В такой концепции любви и брака главный упор делается на то, чтобы спастись от чувства одиночества, которое иначе было бы невыносимым. В «любви» человек находит наконец убежище от одиночества. Он вступает в союз двоих против всего мира, и этот эгоизм а deux[47] ошибочно принимается за любовь и близость.
Такой акцент на духе «команды», взаимной терпимости и так далее – явление относительно новое. В годы после Первой мировой войны преобладала концепция любви, согласно которой основой нормальных любовных отношений, и в особенности счастливого брака, служит взаимное половое удовлетворение. Считалось, что причины частых неудачных браков следует искать в том, что стороны в браке не смогли «приспособиться друг к другу» в половом отношении; причину неудачи видели в неосведомленности относительно «правильного» сексуального поведения, то есть в неверной сексуальной технике одного или обоих партнеров. Чтобы «исправить» этот недостаток и помочь несчастливым парам, которые не умеют любить друг друга, появилось много книг с советами и рецептами правильного сексуального поведения; эти советы сопровождались явными или неявными обещаниями, что, если их выполнять, счастье и любовь придут непременно.
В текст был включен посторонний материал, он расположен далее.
# C15orf39
Organism: Homo sapiens
Identifier: Q6ZRI6
Protein name: PRMT2-interacting protein

Regulation collected from pathway and interaction resources:
1. Binding partners, no direction known: RPLP1 [HPRD, SPIKE; PMID 16169070]

Intercellular roles and location: intracellular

В основе этого лежала идея, что любовь – дитя полового наслаждения и что если двое научатся приносить друг другу половое удовлетворение, то они полюбят друг друга. Это соответствовало общей иллюзии эпохи, что правильными техническими приемами можно решить не только проблемы промышленного производства, но и все человеческие проблемы вообще. На самом же деле верно как раз обратное.